Excerpted data:
☆ ☆ ☆ ☆ ☆ ☆ ☆

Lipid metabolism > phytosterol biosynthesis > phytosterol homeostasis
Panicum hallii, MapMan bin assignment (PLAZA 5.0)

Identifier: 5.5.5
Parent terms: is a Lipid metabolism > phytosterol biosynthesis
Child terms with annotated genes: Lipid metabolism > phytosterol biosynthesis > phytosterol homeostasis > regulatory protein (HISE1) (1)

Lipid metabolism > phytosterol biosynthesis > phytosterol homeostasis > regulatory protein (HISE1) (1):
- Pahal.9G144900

☆ ☆ ☆ ☆ ☆ ☆ ☆

Task directions:
Exact copies of the lines from the one holding "Panicum hallii, MapMan" through the last line above, and only those, make up the answer.

Exercise output:
Panicum hallii, MapMan bin assignment (PLAZA 5.0)

Identifier: 5.5.5
Parent terms: is a Lipid metabolism > phytosterol biosynthesis
Child terms with annotated genes: Lipid metabolism > phytosterol biosynthesis > phytosterol homeostasis > regulatory protein (HISE1) (1)

Lipid metabolism > phytosterol biosynthesis > phytosterol homeostasis > regulatory protein (HISE1) (1):
- Pahal.9G144900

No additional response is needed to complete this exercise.